Interaction-selective molecular sieving adsorbent for direct separation of ethylene from senary C2-C4 olefin/paraffin mixture

Abstract Olefin/paraffin separations are among the most energy-intensive processes in the petrochemical industry, with ethylene being the most widely consumed chemical feedstock. Adsorptive separation utilizing molecular sieving adsorbents can optimize energy efficiency, whereas the size-exclusive mechanism alone cannot achieve multiple olefin/paraffin sieving in a single adsorbent. Herein, an unprecedented sieving adsorbent, BFFOUR-Cu-dpds (BFFOUR = BF 4 - , dpds = 4,4’-bipyridinedisulfide), is reported for simultaneous sieving of C 2 -C 4 olefins from their corresponding paraffins. The interlayer spaces can be selectively opened through stronger guest-host interactions induced by unsaturated C = C bonds in olefins, as opposed to saturated paraffins.

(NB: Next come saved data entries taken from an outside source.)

One subsystem of NP_bin_27_pep (JianfengLiu1/Biohydrogen_GEMs_iMeta), a genome-scale metabolic model of an organism or community that the file does not name: 3 reactions and 2 genes.
The model file names no subsystems; reactions are grouped by the subsystem or pathway that their identifiers have in BiGG, VMH, KEGG or MetaCyc.

reaction | equation | compartment | EC | gene rule | PMID
Malic enzyme (NAD) | L-Malate + Nicotinamide adenine dinucleotide -> CO2 + Nicotinamide adenine dinucleotide - reduced + Pyruvate | cytosol | 1.1.1.38, 1.1.1.39 | NP_bin_27_GM001220 | -
Malic enzyme (NADP) | L-Malate + Nicotinamide adenine dinucleotide phosphate -> CO2 + Nicotinamide adenine dinucleotide phosphate - reduced + Pyruvate | cytosol | 1.1.1.40 | NP_bin_27_GM001220 | -
Inorganic diphosphatase | H2O + Diphosphate -> H+ + 2 Phosphate | cytosol | 3.6.1.1 | NP_bin_27_GM001448 | -

Subsystem: Anaplerotic Reactions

In equimolar six-component breakthrough experiments (C 2 H 4 /C 2 H 6 /C 3 H 6 /C 3 H 8 /n-C 4 H 8 /n-C 4 H 10 ), BFFOUR-Cu-dpds can simultaneously divide olefins from paraffins in the first column, while high-purity ethylene ( > 99.99%) can be directly obtained through the subsequent column using granular porous carbons. Moreover, gas-loaded single-crystal analysis, in-situ infrared spectroscopy measurements, and computational simulations demonstrate the accommodation patterns, interaction bonds, and energy pathways for olefin/paraffin separations.